Longjumps considered inexpensive...until they aren't
Rémi Forax
forax at univ-mlv.fr
Thu Jun 5 00:11:55 PDT 2008
John Rose a écrit :
> On Jun 4, 2008, at 6:15 PM, Rémi Forax wrote:
>
>
>> I've sketched a prototype that enable to force inlining at Java
>> Level using a
>> new method of sun.misc.Unsafe.
>> I think it's a better solution than using an annotation (or an
>> attribute)
>> because it's more flexible.
>>
>
> True. Annotations are *almost* what we want for passing this sort of
> information around, except that they must be known at javac time (or
> apt time).
>
> As we refactor the way the JVM loads things, we should consider
> allowing partial class files which contribute annotations to
> previously loaded classes.
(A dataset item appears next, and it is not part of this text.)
Column: 13062_2024_520_MOESM1_ESM.xlsx-Supplementary_Table_6-Supplementary_Table_6_Upregulated_RNAs_in_circ_0020093-overexpressed_SKOV3_cells
Genes (1021): ABCB7, ABHD10, ABHD2, ABI1, ACAP2, ACBD3, ACBD5, ACIN1, ACLY, ACP1, ACSL3, ACTL6A, ADAM12, ADAMTS14, ADAMTS9, ADAMTSL3, ADD3, ADGRF1, ADGRL2, ADH5, ADPGK, AEBP2, AFG3L2, AFTPH, AGAP1, AGPAT5, AK3, AKAP11, AKAP5, AKIRIN1, ALDH18A1, ALDH1B1, ALG10B, ALG2, ALG9, AMMECR1L, ANAPC7, ANK1, ANKRD10, ANKRD13C, ANKRD40, ANKS1A, ANP32A, ANXA5, ANXA7, AP2B1, AP3S1, APBB2, APIP, APLP2, APOO, APP, APPL1, APTX, ARHGAP11A, ARHGAP18, ARHGEF11, ARID1A, ARID1B, ARK2C, ARL10, ARMC9, ARMH4, ARPC5, ARSJ, ASAP1, ASCC3, ASXL2, ATAD2, ATG3, ATL3, ATP13A3, ATP2A2, ATP5F1A, ATP5PD, ATP8B1, AUNIP, AZI2, B3GLCT, B3GNT2, B4GALT4, B4GALT5, BAG4, BAG5, BAIAP2L1, BAZ2A, BCL2L13, BCOR, BEND7, BFAR, BHLHE40, BICD2, BIRC3, BLTP1, BLTP2, BLTP3B, BMPR2, BMS1, BRCA1, BTG3, BTN3A1, BUB1, BZW1, C11orf58, C1orf115, C6orf89, C9orf72, C9orf78, CAAP1, CACNA2D3, CACYBP, CALB1, CALCOCO2, CALML4, CALU, CAMKK2, CANX, CAPZA1, CARS1, CASP4, CASP6, CASP8AP2, CAST, CAT, CBFB, CBLB, CCAR1, CCBE1, CCDC14, CCDC47, CCDC50, CCDC57, CCNB2, CCNDBP1, CCNL2, CD109, CD164, CD24, CD2AP, CDC26, CDC27, CDC42BPA, CDC42BPB, CDC50A, CDCA2, CDH13, CDH2, CDH6, CDK17, CDK5R1, CEBPG, CEBPZOS, CEP104, CEP55, CEP85, CEPT1, CERS6, CERT1, CGGBP1, CGNL1, CHD2, CHEK1, CHEK2, CHMP5, CIP2A, CKAP5, CKS1B, CLCN3, CLDN1, CLEC16A, CLP1, CLPX, CLSPN, CNOT11, CNOT7, COA7, COBL, COG7, COL4A3, COPB1, COX18, CPD, CPLANE1, CPM, CPSF2, CRAMP1, CREBBP, CREBZF, CREG1, CRIM1, CRISPLD1, CRNKL1, CRYZ, CRYZL1, CSE1L, CSNK1A1, CSNK2A1, CSTF3, CTBP2, CTNNA1, CTSS, CTTN, CUBN, CWF19L1, CYFIP1, CYP20A1, CYP4V2, DAP3, DARS1, DCAF10, DCAF4, DCBLD2, DCK, DCUN1D4, DCUN1D5, DDAH1, DDX17, DDX21, DDX31, DDX3X, DDX46, DDX5, DDX52, DENND3, DERL1, DGKE, DHFR, DHRS7, DIAPH1, DIAPH3, DICER1, DIMT1, DLAT, DLC1, DLG1, DLG5, DLGAP5, DNAJC13, DNAJC27, DNAJC3, DNAJC8, DNHD1, DNM1L, DOCK7, DONSON, DPY30, DPYD, DR1, DSG2, DSP, DUSP10, DUSP6, DYRK2, E2F8, EEF2K, EEIG2, EFNA5, EFR3B, EIF1AX, EIF2AK2, EIF2B1, EIF3A, EIF4E, EIF4EBP2, EIF4ENIF1, EIF4G3, EIF5, ELF1, ELOA, ELOVL7, EMC3, EML1, EMSY, ENAH, ENC1, ENOPH1, EP400, EPB41L4A, ERBIN, ERCC8, ERI1, ETV6, EVC, EXD2, F3, FAM110C, FAM120C, FAM162A, FAM168A, FAM171A1, FAM229A, FAM234B, FANCC, FAR1, FBXL3, FBXO25, FBXO38, FBXO7, FBXW8, FECH, FEZ2, FHIP2A, FIRRM, FKBP3, FNBP1, FNBP4, FNDC3B, FNIP1, FOXO1, FRAS1, FRYL, FUCA1, FXR1, FYN, FYRD1, FYTTD1, GALNT10, GALNT11, GAR1, GASK1B, GATAD2B, GEMIN6, GID4, GID8, GINS1, GINS3, GJA1, GJC1, GLDC, GLE1, GLG1, GLS, GMEB1, GMPR2, GNA11, GNA13, GNAI1, GNAI3, GNAQ, GNB5, GNE, GNL2, GNPTAB, GOLGA3, GOLGA6L9, GOLGA8B, GOLM1, GPAT3, GPC4, GPSM2, GSDME, GSPT1, GTF2A1, GTF2H2, GTF2I, GTF2IRD2B, GTF3C3, GUF1, HABP4, HDLBP, HEATR3, HEATR5A, HECTD1, HELZ, HERPUD2, HMGA2, HMGB2, HNRNPA1, HNRNPA3, HNRNPLL, HNRNPR, HNRNPU, HOXA9, HPS4, HS2ST1, HSPA4, HSPD1, ICMT, IFIT3, IFT22, IFT54, IGF1R, IGF2R, IK, IL18, IL6R, INPP5F, INTS10, INTS6, IPO11, IPPK, IQCJ-SCHIP1, IREB2, IRF6, ISOC1, ITGA6, ITGAV, ITGB1, ITGB1BP1, ITSN1, IWS1, JADE1, JAG1, JAZF1, KANSL1, KATNIP, KBTBD4, KCMF1, KCNMB3, KCTD10, KDELR3, KDM1A, KDM2A, KDM2B, KIAA1549L, KIAA1958, KIF11, KIF16B, KIF20A, KIF24, KIRREL1, KLC1, KLF13, KLHL15, KLHL29, KLHL36, KMT2C, KMT2E, KNOP1, KPNA4, L2HGDH, L3MBTL1, LAMA3, LAMP2, LANCL1, LANCL2, LAPTM4A, LAPTM4B, LARP1, LARP4B, LATS1, LDHB, LDLR, LDLRAD3, LEAP2, LETMD1, LGALS8, LHX1, LIG3, LIMA1, LIMCH1, LMNB1, LMO3, LMTK2, LPGAT1, LPP, LRIG1, LRP4, LRRC42, LRRC57, LRRC58, LRRC8C, LRRN1, LTBP1, LTV1, LUC7L2, LYG1, LYRM1, LYRM2, LZIC, MADD, MAGI3, MAL2, MAML1, MAML2, MANBA, MAP1LC3B, MAP3K15, MAP4K5, MAPK9, MAPRE2, MARCKS, MARK3, MARS2, MARVELD2, MBOAT2, MCCC1, MCM3, MCM3AP, MDM2, MEAF6, MECOM, MECP2, MED13, MELK, MET, METAP2, MFAP1, MFF, MFSD1, MFSD11, MID1, MIDEAS, MIEF1, MIEF2, MLEC, MLKL, MLLT10, MLLT11, MMGT1, MNAT1, MORF4L2, MRAS, MRPL33, MRPL45, MRPL47, MRPS10, MRPS17, MSANTD3-TMEFF1, MSH3, MSH6, MSI2, MSL1, MSMO1, MTA3, MTCL1, MTERF4, MTHFD1, MTHFD1L, MTIF2, MTRF1L, MTX2, MYH3, MYO5B, MYSM1, NAA15, NAA30, NAA50, NAE1, NAP1L4, NASP, NAV1, NBPF12, NBPF19, NCAPG, NCBP2, NCOA6, NDUFA9, NEDD4L, NEK4, NEK7, NETO2, NFE2L2, NFE2L3, NFIA, NFIB, NFKB1, NFRKB, NGDN, NHS, NINL, NMNAT1, NOD1, NOL4L, NOLC1, NOP56, NPC1, NPIPB5, NPNT, NPTN, NR1D2, NR3C1, NSD2, NSMCE2, NTN4, NTNG1, NUCKS1, NUCLEOLIN, NUDT11, NUDT15, NUFIP2, NUP188, NUP50, NUP54, ODF2, OGFRL1, OLA1, OPA1, ORC1, ORMDL1, OSBPL10, OSBPL1A, OSBPL2, OSGIN2, OSTC, OSTF1, OTUD3, PABIR2, PACSIN2, PAFAH1B1, PAM, PAN2, PAPLN, PAPOLA, PARP1, PARP16, PARP2, PATL1, PAWR, PBDC1, PCCA, PCDHAC2, PCDHB15, PCDHGB6, PCF11, PCM1, PCSK5, PCTP, PDCD11, PDE6A, PDHB, PDLIM5, PDP1, PDS5A, PDS5B, PDZD2, PDZD8, PER2, PERP, PHACTR4, PHAF1, PHF10, PHF8, PHIP, PHTF1, PICALM, PIGG, PIGX, PIK3C2A, PIK3C2B, PIK3R4, PILRB, PIP4K2B, PITPNA, PJA2, PKN2, PLAA, PLAT, PLEKHA2, PLEKHA3, PLEKHA7, PLPP1, PLRG1, PNMA1, PNN, PNO1, POLE3, POLR1A, POLR2M, PPARG, PPIC, PPM1K, PPP1R12A, PPP1R13B, PPP1R14C, PPP1R2B, PPP1R3D, PPP2CB, PPP2R2A, PPP2R2C, PPP2R5C, PPP3CA, PPP3CC, PPP4R3B, PPP4R4, PRKAA1, PRKAA2, PRKD3, PRMT6, PRPF3, PRPF39, PRRG1, PSAT1, PSMC2, PSMD11, PSMD14, PSMD7, PSTPIP2, PTCD2, PTGES3, PTGFRN, PTPN12, PTPN9, PTPRA, PTPRB, PTPRK, PTTG1, PXDN, PXK, PYGL, PYURF, RAB1A, RAB21, RAB23, RAB28, RAB3GAP1, RAB5B, RAB6A, RABGEF1, RAD1, RAD50, RALB, RAN, RAP2B, RASSF2, RBBP6, RBBP7, RBM26, RBM34, RBMS2, RC3H2, RCN2, RFFL, RFK, RGPD5, RIC1, RIMKLB, RIMOC1, RINT1, RIOX2, RMDN1, RMND1, RNF103, RNF11, RNF115, RNF141, RNF6, RNGTT, ROCK1, ROR1, RPE, RPL17, RPL22, RPL7, RRAGA, RRM1, RRM2, RSRP1, RTCA, RTN4, RUBCN, RUFY1, RUNX1, RUNX2, RWDD1, RWDD2B, SALL1, SAMD4A, SAP30L, SBNO1, SCAF4, SCAF8, SCARB2, SCCPDH, SCHIP1, SCO1, SCYL3, SEC11A, SEC24A, SEC31A, SEL1L, SEMA4D, SEMA6A, SENP5, SEPHS2, SERBP1, SERPINB9, SERTAD2, SETD2, SETD4, SETD6, SETDB1, SETX, SGCB, SGMS1, SGPP1, SGTB, SH2D4A, SH3PXD2A, SH3PXD2B, SIK3, SIPA1L1, SKAP2, SKIC8, SKP2, SLAIN2, SLBP, SLC24A3, SLC25A15, SLC25A36, SLC25A37, SLC30A9, SLC35F2, SLC38A2, SLC39A8, SLC41A2, SLC49A4, SLC6A16, SLCO1B3, SLK, SMAD3, SMARCA2, SMARCAD1, SMARCE1, SMC5, SMCHD1, SMG6, SMG8, SMNDC1, SMOC2, SMYD4, SNAI2, SNAP23, SNIP1, SNRPD1, SNRPD3, SNW1, SNX18, SNX19, SNX2, SNX30, SNX7, SOCS5, SOCS6, SORL1, SOS1, SPA17, SPCS2, SPECC1, SPEN, SPIN4, SPMIP4, SPRED1, SPRING1, SPRY3, SPTAN1, SPTLC1, SPTY2D1, SRD5A1, SRRM2, SRSF11, SRSF6, SS18, SSR3, ST3GAL1, STAMBP, STARD3NL, STAU1, STK17A, STK32A, STK39, STT3B, SUMO1, SUPT20H, SVBP, SYAP1, SYBU, SYK, SYNJ2BP, TAF5L, TANGO6, TASOR2, TATDN2, TBC1D22B, TBC1D2B, TBCEL, TCEAL9, TCP1, TDP2, TEP1, TFCP2, THG1L, THOC2, THSD1, THUMPD1, TIAL1, TICRR, TIFA, TIMMDC1, TLCD4, TLE4, TLK1, TLN2, TLR5, TM2D2, TMED10, TMEM131L, TMEM165, TMEM237, TMEM248, TMEM65, TMOD3, TOP1, TOP2B, TOPBP1, TOR1AIP1, TPD52L1, TPM3, TRA2B, TRAF5, TRAM1, TRERF1, TRHDE, TRIM25, TRIM33, TRMT6, TSC22D1, TSC22D2, TSEN2, TSLIG2, TSPYL1, TTC28, TTC39C, TUBGCP3, TULP3, TUSC3, TXNL4B, TYW2, U2SURP, UBA6, UBE3A, UBE4A, UBE4B, UBTD2, UBXN2A, UFC1, UGCG, UGP2, UGT1A6, UHMK1, UIMC1, URB2, USP10, USP47, USP48, USP9X, UTP4, UVSSA, VCPIP1, VHL, VKORC1L1, VPS13A, VPS26C, VPS35L, VPS39, VPS4B, VPS53, VSIG10, VWA8, WASF3, WASHC3, WDR33, WDR5B, WEE1, WHAMM, WWC3, XPNPEP1, XPO6, XPR1, XRN1, YARS2, YIPF1, YLPM1, YME1L1, YTHDF2, YWHAB, ZBED5, ZBTB1, ZBTB10, ZBTB2, ZBTB24, ZBTB25, ZBTB44, ZC3H14, ZC3HAV1, ZCCHC17, ZDHHC2, ZDHHC6, ZDHHC7, ZFHX3, ZFYVE1, ZHX2, ZKSCAN4, ZMYM4, ZMYND8, ZNF140, ZNF207, ZNF217, ZNF226, ZNF268, ZNF274, ZNF302, ZNF317, ZNF32, ZNF33B, ZNF37A, ZNF407, ZNF416, ZNF490, ZNF510, ZNF557, ZNF571, ZNF618, ZNF738, ZNF75A, ZNF770, ZNF830, ZNF84, ZNF891, ZNHIT6, ZSWIM6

That way we wouldn't have to re-invent
> class schema decorations yet another time.
>
> For now, we have been using the compiler oracle mechanism as a way of
> tagging methods to the compilers...
>
>
>> It seems to works on a small test.
>>
>
> Yes, that's the right experiment to do... But I think the
> information should be passed through compilerOracle.cpp, which
> already has a "inline" directive. If that is not the right thing,
> perhaps we want a new command ("force_inline") or, better, an option
> (see the "option" command).
>
The problem of compilerOracle (my first attempt was to use it)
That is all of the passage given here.